DESCRIPTION OF THE TASK
Could you copy every line of the data that contains the word "semialdehyde"?

TASK MATERIAL
..........

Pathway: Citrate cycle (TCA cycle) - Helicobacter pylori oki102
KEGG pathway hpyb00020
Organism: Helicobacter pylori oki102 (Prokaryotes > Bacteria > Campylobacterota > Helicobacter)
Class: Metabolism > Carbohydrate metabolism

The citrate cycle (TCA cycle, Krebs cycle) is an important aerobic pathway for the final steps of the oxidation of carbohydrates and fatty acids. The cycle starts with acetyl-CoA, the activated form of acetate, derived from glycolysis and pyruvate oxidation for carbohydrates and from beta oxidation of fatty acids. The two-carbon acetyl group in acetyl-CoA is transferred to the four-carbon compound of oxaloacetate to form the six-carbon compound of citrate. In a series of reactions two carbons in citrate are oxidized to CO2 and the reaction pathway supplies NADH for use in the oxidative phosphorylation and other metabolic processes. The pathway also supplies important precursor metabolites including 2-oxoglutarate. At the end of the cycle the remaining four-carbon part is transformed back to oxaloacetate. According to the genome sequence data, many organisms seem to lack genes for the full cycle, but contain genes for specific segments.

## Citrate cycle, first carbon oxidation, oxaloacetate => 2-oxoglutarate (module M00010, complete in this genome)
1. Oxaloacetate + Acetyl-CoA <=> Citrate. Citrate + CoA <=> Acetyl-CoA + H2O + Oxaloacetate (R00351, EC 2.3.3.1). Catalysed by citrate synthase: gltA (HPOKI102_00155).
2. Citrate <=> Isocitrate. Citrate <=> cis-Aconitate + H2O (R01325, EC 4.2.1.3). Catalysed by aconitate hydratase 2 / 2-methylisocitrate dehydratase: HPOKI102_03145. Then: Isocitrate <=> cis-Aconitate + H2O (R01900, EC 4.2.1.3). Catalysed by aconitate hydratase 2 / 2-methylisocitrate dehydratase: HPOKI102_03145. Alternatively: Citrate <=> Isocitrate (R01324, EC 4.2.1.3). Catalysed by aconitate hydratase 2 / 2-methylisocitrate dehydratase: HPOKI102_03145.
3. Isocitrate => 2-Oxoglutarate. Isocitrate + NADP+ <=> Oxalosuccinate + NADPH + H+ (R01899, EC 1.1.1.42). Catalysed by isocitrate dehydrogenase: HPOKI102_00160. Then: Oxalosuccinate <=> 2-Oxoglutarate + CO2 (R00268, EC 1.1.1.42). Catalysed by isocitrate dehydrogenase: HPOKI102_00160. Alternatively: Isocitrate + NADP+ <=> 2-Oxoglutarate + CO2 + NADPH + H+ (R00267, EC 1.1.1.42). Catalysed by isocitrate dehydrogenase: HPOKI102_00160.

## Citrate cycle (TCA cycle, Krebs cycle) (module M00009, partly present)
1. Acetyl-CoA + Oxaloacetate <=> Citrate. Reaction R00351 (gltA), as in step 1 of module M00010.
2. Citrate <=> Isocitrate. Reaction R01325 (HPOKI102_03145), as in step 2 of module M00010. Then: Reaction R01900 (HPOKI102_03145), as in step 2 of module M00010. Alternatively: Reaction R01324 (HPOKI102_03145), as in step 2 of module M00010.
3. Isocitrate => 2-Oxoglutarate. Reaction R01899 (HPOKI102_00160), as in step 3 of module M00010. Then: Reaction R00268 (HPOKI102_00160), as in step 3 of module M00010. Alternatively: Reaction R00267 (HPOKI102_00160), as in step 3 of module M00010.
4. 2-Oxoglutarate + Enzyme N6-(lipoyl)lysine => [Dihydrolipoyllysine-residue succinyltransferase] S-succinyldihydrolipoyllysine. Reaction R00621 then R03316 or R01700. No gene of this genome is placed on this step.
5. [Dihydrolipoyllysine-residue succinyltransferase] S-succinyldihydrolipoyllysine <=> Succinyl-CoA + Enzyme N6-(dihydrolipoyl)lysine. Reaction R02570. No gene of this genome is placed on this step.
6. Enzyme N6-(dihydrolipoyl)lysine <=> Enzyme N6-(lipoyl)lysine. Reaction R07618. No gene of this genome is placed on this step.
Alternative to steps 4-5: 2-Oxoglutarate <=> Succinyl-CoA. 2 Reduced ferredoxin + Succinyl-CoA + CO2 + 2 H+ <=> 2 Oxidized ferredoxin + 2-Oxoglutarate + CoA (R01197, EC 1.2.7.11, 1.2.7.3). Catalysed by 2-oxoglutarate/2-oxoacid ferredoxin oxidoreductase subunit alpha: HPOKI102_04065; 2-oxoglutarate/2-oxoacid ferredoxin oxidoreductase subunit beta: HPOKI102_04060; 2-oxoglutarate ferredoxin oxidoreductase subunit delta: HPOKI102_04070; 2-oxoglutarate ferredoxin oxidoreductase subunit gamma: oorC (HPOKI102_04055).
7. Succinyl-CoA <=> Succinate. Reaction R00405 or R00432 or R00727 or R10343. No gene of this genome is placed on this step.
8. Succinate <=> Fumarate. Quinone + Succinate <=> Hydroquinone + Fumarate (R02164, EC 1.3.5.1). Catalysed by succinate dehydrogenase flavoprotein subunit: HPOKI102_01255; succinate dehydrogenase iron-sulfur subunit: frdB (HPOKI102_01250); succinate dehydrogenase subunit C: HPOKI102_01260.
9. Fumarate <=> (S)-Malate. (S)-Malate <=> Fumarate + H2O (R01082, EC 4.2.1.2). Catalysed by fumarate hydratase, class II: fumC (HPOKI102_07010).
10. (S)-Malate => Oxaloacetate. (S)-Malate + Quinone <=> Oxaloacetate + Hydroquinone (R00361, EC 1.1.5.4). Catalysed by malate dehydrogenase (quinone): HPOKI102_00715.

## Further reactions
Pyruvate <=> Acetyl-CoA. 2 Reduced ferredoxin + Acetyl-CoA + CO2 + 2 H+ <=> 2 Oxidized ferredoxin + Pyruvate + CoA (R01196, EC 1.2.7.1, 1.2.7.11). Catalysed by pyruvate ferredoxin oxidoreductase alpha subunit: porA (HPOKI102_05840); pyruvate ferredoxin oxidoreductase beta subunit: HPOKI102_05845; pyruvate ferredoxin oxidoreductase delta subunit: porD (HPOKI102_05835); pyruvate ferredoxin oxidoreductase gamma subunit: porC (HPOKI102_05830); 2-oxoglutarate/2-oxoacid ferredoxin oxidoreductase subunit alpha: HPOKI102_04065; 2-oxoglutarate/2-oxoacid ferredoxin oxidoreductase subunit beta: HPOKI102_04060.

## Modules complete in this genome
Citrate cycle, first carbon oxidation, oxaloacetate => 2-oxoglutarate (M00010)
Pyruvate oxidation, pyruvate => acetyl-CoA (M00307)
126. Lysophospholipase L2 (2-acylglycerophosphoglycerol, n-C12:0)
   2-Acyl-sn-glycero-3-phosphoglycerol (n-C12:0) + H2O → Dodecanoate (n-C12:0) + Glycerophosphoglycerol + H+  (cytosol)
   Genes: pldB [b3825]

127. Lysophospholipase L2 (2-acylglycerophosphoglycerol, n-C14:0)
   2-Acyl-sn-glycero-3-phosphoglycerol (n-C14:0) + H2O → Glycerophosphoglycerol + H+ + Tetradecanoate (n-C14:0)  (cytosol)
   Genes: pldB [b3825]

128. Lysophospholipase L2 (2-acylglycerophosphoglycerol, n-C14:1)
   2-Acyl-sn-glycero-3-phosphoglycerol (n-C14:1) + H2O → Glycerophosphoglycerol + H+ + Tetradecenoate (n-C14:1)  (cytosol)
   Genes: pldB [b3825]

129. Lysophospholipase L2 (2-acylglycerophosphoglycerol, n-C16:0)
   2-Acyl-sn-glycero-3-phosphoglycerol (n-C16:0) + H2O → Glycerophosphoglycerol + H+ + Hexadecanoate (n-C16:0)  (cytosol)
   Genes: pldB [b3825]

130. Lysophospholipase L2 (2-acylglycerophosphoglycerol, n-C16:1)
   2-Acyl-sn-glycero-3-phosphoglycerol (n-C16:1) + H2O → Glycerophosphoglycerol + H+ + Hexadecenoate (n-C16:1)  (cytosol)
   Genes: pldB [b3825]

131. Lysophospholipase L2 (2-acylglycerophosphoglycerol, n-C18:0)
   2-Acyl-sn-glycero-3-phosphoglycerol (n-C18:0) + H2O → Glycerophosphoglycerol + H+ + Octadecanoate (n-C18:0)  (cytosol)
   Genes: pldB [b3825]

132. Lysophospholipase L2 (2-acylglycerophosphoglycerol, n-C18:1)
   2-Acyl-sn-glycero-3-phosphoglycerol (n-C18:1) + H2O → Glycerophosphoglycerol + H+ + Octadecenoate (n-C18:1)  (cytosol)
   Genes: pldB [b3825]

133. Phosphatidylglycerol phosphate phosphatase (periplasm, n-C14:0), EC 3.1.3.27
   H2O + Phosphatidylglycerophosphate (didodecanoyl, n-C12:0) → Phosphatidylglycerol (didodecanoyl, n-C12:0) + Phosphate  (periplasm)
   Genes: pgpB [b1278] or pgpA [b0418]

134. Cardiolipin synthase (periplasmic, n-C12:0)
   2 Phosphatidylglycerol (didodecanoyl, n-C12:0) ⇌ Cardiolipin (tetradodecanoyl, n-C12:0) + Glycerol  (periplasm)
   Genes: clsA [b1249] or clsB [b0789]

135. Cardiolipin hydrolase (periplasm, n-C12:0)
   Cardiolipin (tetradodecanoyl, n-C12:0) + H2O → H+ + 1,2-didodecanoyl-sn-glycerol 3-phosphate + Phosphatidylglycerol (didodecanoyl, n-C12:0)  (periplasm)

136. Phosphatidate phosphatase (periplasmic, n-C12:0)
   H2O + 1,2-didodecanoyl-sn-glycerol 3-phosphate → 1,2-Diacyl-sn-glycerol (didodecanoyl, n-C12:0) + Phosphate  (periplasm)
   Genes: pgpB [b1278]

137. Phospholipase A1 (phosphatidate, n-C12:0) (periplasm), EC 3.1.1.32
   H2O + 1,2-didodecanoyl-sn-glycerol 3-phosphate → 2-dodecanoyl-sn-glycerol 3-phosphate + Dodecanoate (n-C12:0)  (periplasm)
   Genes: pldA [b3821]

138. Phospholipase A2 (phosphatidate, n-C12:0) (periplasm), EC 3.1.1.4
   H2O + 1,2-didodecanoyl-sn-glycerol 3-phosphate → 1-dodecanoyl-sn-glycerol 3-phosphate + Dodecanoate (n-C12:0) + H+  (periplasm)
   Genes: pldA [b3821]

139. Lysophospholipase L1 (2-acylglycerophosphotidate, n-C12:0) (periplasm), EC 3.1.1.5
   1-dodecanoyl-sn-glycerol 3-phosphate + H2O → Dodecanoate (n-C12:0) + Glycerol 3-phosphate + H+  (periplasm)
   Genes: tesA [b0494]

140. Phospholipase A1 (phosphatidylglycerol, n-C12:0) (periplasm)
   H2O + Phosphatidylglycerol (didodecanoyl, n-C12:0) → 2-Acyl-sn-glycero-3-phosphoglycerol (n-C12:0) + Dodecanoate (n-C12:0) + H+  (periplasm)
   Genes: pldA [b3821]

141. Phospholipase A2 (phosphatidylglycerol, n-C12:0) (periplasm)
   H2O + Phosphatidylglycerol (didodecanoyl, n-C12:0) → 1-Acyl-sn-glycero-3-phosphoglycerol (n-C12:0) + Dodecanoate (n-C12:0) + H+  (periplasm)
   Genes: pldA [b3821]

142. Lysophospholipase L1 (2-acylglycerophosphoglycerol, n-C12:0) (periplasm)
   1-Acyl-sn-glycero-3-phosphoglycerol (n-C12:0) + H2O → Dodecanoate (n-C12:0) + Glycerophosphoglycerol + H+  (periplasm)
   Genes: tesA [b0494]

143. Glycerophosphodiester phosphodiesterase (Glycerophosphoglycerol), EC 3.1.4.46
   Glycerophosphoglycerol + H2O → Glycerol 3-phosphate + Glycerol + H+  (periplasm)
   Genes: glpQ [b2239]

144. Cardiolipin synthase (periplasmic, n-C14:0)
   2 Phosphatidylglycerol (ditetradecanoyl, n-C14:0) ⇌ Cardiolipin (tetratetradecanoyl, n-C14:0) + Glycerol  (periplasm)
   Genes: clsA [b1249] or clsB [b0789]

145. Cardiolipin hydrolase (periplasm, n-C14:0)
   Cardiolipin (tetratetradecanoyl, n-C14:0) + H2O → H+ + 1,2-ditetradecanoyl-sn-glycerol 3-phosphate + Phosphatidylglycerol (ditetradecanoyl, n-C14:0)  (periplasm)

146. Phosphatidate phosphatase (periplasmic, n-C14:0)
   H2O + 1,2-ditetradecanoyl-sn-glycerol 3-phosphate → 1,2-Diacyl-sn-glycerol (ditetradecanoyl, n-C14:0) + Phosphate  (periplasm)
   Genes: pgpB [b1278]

..........

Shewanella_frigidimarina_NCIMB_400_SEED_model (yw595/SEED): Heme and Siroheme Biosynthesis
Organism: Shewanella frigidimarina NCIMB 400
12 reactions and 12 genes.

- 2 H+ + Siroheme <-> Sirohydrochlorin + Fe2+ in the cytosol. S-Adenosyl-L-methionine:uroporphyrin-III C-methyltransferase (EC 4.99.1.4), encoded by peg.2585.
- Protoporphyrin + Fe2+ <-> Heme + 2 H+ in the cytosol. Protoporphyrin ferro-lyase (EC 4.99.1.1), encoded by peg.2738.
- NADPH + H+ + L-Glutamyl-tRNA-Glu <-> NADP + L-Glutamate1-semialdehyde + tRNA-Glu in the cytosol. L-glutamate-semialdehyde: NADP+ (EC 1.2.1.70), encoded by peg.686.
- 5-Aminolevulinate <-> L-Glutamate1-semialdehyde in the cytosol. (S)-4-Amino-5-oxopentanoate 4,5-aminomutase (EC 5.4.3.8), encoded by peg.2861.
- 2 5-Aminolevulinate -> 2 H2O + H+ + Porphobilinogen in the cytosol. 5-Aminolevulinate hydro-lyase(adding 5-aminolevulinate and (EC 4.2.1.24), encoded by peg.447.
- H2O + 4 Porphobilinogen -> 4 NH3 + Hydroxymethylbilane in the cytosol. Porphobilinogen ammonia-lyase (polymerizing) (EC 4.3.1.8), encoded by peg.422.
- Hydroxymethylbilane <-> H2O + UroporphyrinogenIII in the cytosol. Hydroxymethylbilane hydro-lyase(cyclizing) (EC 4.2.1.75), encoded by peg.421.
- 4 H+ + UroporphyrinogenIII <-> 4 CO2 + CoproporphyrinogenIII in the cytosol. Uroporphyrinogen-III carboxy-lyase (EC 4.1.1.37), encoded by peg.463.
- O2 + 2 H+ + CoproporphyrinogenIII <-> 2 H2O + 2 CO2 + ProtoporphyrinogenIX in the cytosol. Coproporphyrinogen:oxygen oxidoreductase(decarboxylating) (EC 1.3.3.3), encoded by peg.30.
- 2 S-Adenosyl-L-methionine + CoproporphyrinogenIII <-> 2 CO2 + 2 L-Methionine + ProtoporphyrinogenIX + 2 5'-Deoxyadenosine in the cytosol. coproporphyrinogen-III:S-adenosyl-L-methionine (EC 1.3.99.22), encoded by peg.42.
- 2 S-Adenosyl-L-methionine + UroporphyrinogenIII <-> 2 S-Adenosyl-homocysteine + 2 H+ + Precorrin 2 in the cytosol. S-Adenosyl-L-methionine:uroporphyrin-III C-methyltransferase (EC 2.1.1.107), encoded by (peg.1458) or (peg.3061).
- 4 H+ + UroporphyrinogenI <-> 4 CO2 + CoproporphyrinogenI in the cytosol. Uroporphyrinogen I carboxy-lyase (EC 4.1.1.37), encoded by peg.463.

..........

SOLUTION FOR THIS EXERCISE
- NADPH + H+ + L-Glutamyl-tRNA-Glu <-> NADP + L-Glutamate1-semialdehyde + tRNA-Glu in the cytosol. L-glutamate-semialdehyde: NADP+ (EC 1.2.1.70), encoded by peg.686.
- 5-Aminolevulinate <-> L-Glutamate1-semialdehyde in the cytosol. (S)-4-Amino-5-oxopentanoate 4,5-aminomutase (EC 5.4.3.8), encoded by peg.2861.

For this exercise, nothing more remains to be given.